Egyptians chant slogans during clashes between supporters and opponents of Egypt's president and his Muslim Brotherhood in Luxor, Egypt, June 19, 2013.
Khayat's appointment last week infuriated tourism workers and others in the historic city of Luxor, who have already been hard hit by post-revolution unrest that has kept many foreign tourists away.  Khayat's opponents felt the symbolism of his being named, and his group's advocacy of strict Sharia law, would cause a further decline, prompting  raucous protests against him.

His posting was widely seen as a move by President Mohamed Morsi to bring other, sometimes rival Islamists to his side ahead of mass anti-government protests planned for later this month.
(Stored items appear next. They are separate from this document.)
HEPH, MIS18A, GINS2, NSUN3, HEATR1, UCK1, ENOSF1, RLIG1, GYPB, TMEM145, RGL1, SMG6, SAP30L, DHX15, RNF157, NDUFA11, SERPINA9, FAM218A, SRSF9, MAP3K7CL, CPLANE2, TRIM47, GPR20, PEX26, RMND5B,
RALGPS1, NEDD8, STT3B, MTHFD1, THUMPD3, WNT1, CENPBD1P, ELOB, CD81, HIGD1A, E4F1, BCL2L2, ARFGAP3, FBRSL1, GGT7, A2ML1, TTC7A, CLCN6, NRN1L, CCDC50, NELFA, UBE3D, BAHD1, PIK3R1, ARHGEF37,
NTHL1, NAPB, RIN1, ZNF598, TRAP1, TMEM102, FANCD2, PBOV1, LUC7L3, RGS10, CYB5B, NDUFB9, PDGFB, RAB18, CST6, PITPNM2, SQSTM1, KCTD9, METTL9, SNCB, SELENOK, SEMA3G, SLC12A4, CAPS2, ZNF14,
DNALI1, LRRC36, RNF222, ZNF287, MMP17, SPNS3, GAA, MBD3L1, FBXL5, IFNGR1, SDCBP2, SNED1, CCDC13, PNKP, POLR3K, VRK3, ARPIN-AP3S2, MYO7A, PSD4, PTGS2, BOK, TDH, ITLN2, PDXK, EXOG,
EXOSC10, RNF217, CEP295, DNASE1L1, UNC45A, KCNC3, H4C1, SENP1, C1orf21, KAT5, IMPA2, TMEM201, GSK3A, WDR55, MFGE8, CHN1, TMEM106A, SUGP2, TMEFF2, LYAR, DTWD1, RALGDS, NKX6-1, MAOB, SIPA1L3,
MSL1, YBX3, PTGR2, TAB3, STK24, MIER1, CDK2AP2, HMGCR, TMEM39A, OXER1, ZAP70, PDE4D, HTR3E, SDAD1, MRE11, FAM184A, APEX1, ADH4, C8orf82, UAP1L1, RPN1, NIF3L1, WDR19, RPS6, EP400P1,
HP, RBM22, KRT3, MAFK, WWC2, KRT79, GEMIN4, ATP2B2, MRPS25, SPECC1, PPP2R5A, EOGT, UAP1, UBE2T, CELA2A, LAMTOR1, RGS11, BACE1, TMEM63A, C22orf23, ZNF189, NACC1, PPFIA1, KLC3, SLC30A4,
TAPBPL, ABCC5, UBE2R2, COL9A3, SCARB2, ATMIN, AZI2, SLC39A13, FAM217B, C10orf143, RYR1, GPAT3, FAM234A, PPP1R15B, FHIP2B, LDB2, P2RY1, HELQ, MAP2K7, MYO19, ZNF664, ANKUB1, CLPX, PDCD5, BTBD8,
BASP1, KRABD3, PDCL3, FAM161A, ORMDL2, BOD1L1, UCKL1, FAM124A, ASPSCR1, FRZB, BCL9, ZNF507, SYAP1, FAM221A, AVPR2, SLC12A5, KIF3B, MFRP, ANGPTL8, RC3H1, MIEF1, ORAI1, PARP12, IGHD5-12, RFFL,
NDUFC2-KCTD14, MFN1, WBP4, GNG3, ZNF511, LRP12, TRA2B, SLC35B1, JPT2, SCLY, IKBKB, ELOVL3, SLC13A5, ZFYVE19, TFPI, LIAS, IMPA1, FAM24B, GTSF1L, PTCH2, GSR, RINL, JUND, ESPL1, CDCA5,
PCSK7, AMIGO3, SLC51B, TOMM22, GHRHR, SRMS, KCTD10, RSRP1, CGGBP1, ABCB8, CARMIL1, ZBED4, FAF1, POP7, DAO, NCK1, PEX6, LUC7L, SCGB2B2, CTDSP2, SEMA3A, LMNA, ADGRG6, MAP9, KRTAP2-4,
GNS, NIPAL3, FCHSD1, PUSL1, NCAPH, MCM5, MOB1B, ZZZ3, GOLGA1, C5orf58, HOXC5, CEP20, GRIN3B, XPA, CRLF1, PUM2, MRPL34, PCYT1B, ISOC2, FRRS1, ATF1, PLCD1, GNE, SEPTIN1, SAT2,
SAMD14, MAML3, RTN2, WDR37, B3GNT9, UBAP1, KLHL36, ZNF239, TBX2, SNRPC, UBIAD1, KAT2B, ZC3H8, GAPDH, PDPR, PPT1, FEM1B, WDR35, MRAS, TPK1, UCHL1, EXD1, VPS36, MTF1, LYL1,
BBS1, DYM, SHFL, PRKAA1, CENPH, MAP1LC3B2, TRIP11, SCGB1A1, OIP5, PDLIM5, NR6A1, FLOT2, SPACA4, TCEAL8, HSD17B2, WDFY1, HMBS, CLK4, LGALS9, PCDHGC3, PFKP, GNPAT, MAGED2, IGF2BP3, CFAP52,
SEC11C, FAM76A, FDX2, ZC3H4, NUAK2, INO80B-WBP1, AP3M1, IFFO2, RASIP1, BPHL, PIM3, ZFTA, MLXIPL, PA2G4, TTC4, SLC15A2, SHLD2, EIF5, AP1S2, ITGB1BP1, NAXE, ACTN4, FBLN5, BIN1, VEGFC,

Morsi had defended his decision as late as Saturday.  In an interview in a state-owned newspaper, he said Khayat had never been linked to the Luxor massacre, and that while a suspect in the assassination of Egyptian President Anwar Sadat, he was acquitted.

Shortly afterward, the leader of Khayat's Construction and Development party called on the governor to resign “for the sake of Egypt.”
 
Gamaa Islamiya and Construction and Development party officials have expressed contempt for the anti-government protesters, and have vowed to carry out counter-actions. 

Security has been stepped up across the country ahead of the demonstrations.